Notes from the Field
Submitted by Frank Murphy on Jan 3, 2012
The latest wave of budget reductions in the School District of Philadelphia took effect on December 31, 2011. As a result, another 141 district employees were laid off. These individuals join the ranks of the hundreds of other essential, school-based employees who have helped this year to narrow the gaping district budget short fall by unwillingly relinquishing their jobs. Nurses are the primary targets of this latest cost saving effort.
Learning that you have been terminated is never pleasant news to hear. But the decision to send out lay off notices to these employees on the day before Christmas Eve is reminiscent of the worst behavior of Ebenezer Scrooge. The outrage over this action resonated throughout the comment section of a post published at the Philadelphia Public School Notebook. Also clearly articulated in the comments responding to this article is a distain and disgust for the many administrators hired by Arlene Ackerman who still remain in powerful positions through out the District. More than a few commenters asked, why weren’t any of these high salaried individuals given notice? Shouldn’t they have followed their leader out of the door?
The harm being done to individual employees as a consequence of drastic school district budget reductions is important news. But behind this sad and upsetting human interest tale is an even more important story. The financial meltdown of the School District of Philadelphia has yet to be brought under control.
The huge decrease in state aid, the end of federal stimulus funds and the lost of large sums of misspent money during the Ackerman administration have all contributed to the continuing havoc touching every school, every child and every employee in the district. It does not bode well for the long-term health of our district that cuts in school based personnel and programs are still continuing this far into the school year.

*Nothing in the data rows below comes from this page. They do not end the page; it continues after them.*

Source: Rummagene, which extracts columns of genes from supplementary tables. Genes are given as human symbols even where the study used another organism, and not in the table's order.

Genes (9): CYP3A4, SPP1, KRT7, HNF4A, LGR5, CFTR, ALB, JAG1, GAPDH
Column: mmc1.docx-1-Unnamed_0
Caption: Multimedia component 1

Paper: PMC9876776
Paper: PMC9191626
Gene lists read by software from the paper's tables and supplementary files (Rummagene). Names were converted to human gene symbols, whatever the organism studied; row order is not kept.

Column: fgene-13-865827.nxml--Aging_marker
Caption: to the sensitivity analysis. The top markers and their betweenness values are shown in **Table 9**  Top 10 genes with the highest betweenness in the aging acceleration network based on sensitivity analysisIRAK1VAMP8RPL35RPL18PJA2PARP6JTBSARSHDGFPPP1R12A
Genes (10): MCL1, CRBN, ATP6V0C, CKAP4, MMP11, ENOPH1, PURA, TACC2, HERC6, RDX

Column: fgene-13-865827.nxml--Disease_marker
Genes (8): RBBP5, INPP5E, UBE2G2, POM121, IRF5, MRPL40, ARPC2, CEBPA

Column: fgene-13-865827.nxml--Gene_symbol
Genes (9): PJA2, IRAK1, JTB, HDGF, PPP1R12A, PARP6, RPL35, VAMP8, RPL18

The task of redirecting our School District to a financially sound footing is the most pressing item before our newly appointed School Reform Commissioners. It will not be an easy challenge to confront. As these brutal holiday cuts illustrate, fixing our schools’ financial crisis will be a painful and thankless job.
But it is one that must be done before we attempt to move forward with any further attempts at school improvements. What is the point of initiating any kind of change, if we cannot afford whatever that change might be? This is a concept that Arlene Ackerman did not or more likely would not grasp. And it was this very basic denial of fiscal responsibility on her part that has landed us in our current miserable state of affairs.
In the months ahead, the SRC must find a way to stabilize the finances of our District. As they attempt to finally and responsibly balance the budget, there is no doubt that they will be required to make many difficult decisions. But regardless of the difficulties their choices will engender, they should strive to take into account the concerns and needs of all of the members of our school communities: children and adults alike. When they succeed at this task, they will not only have stabilized the District’s finances, but they will have also taken the first and most important step in attracting and hiring a competent and skillful superintendent. The best candidates for this position will only be attracted to our district when our affairs are in better order than they are now.
This melancholy little Christmas story of people losing their jobs in the face of the gift-giving season is a cautionary tale. The Ghost of Christmas Future does not paint a promising picture of the school district yet to come. We need to amend the direction toward which we are currently pointed. We are traveling down a path chosen by our past superintendent that has lead us to the edge of a cliff. Faced with the prospect of a great fall, wisdom suggests that we rethink the costly school reform strategies that she imposed on our school district. In particular since Ackerman herself has recently expressed doubts concerning their effectiveness.
In the spirit of New Year’s optimism, I hope that our newly appointed SRC members can eventually get this job done. And that come next holiday season, all of those people whose lives have been turned upside down by Arlene Ackerman and her “Broad Street Broadies”, will have had a better year to celebrate.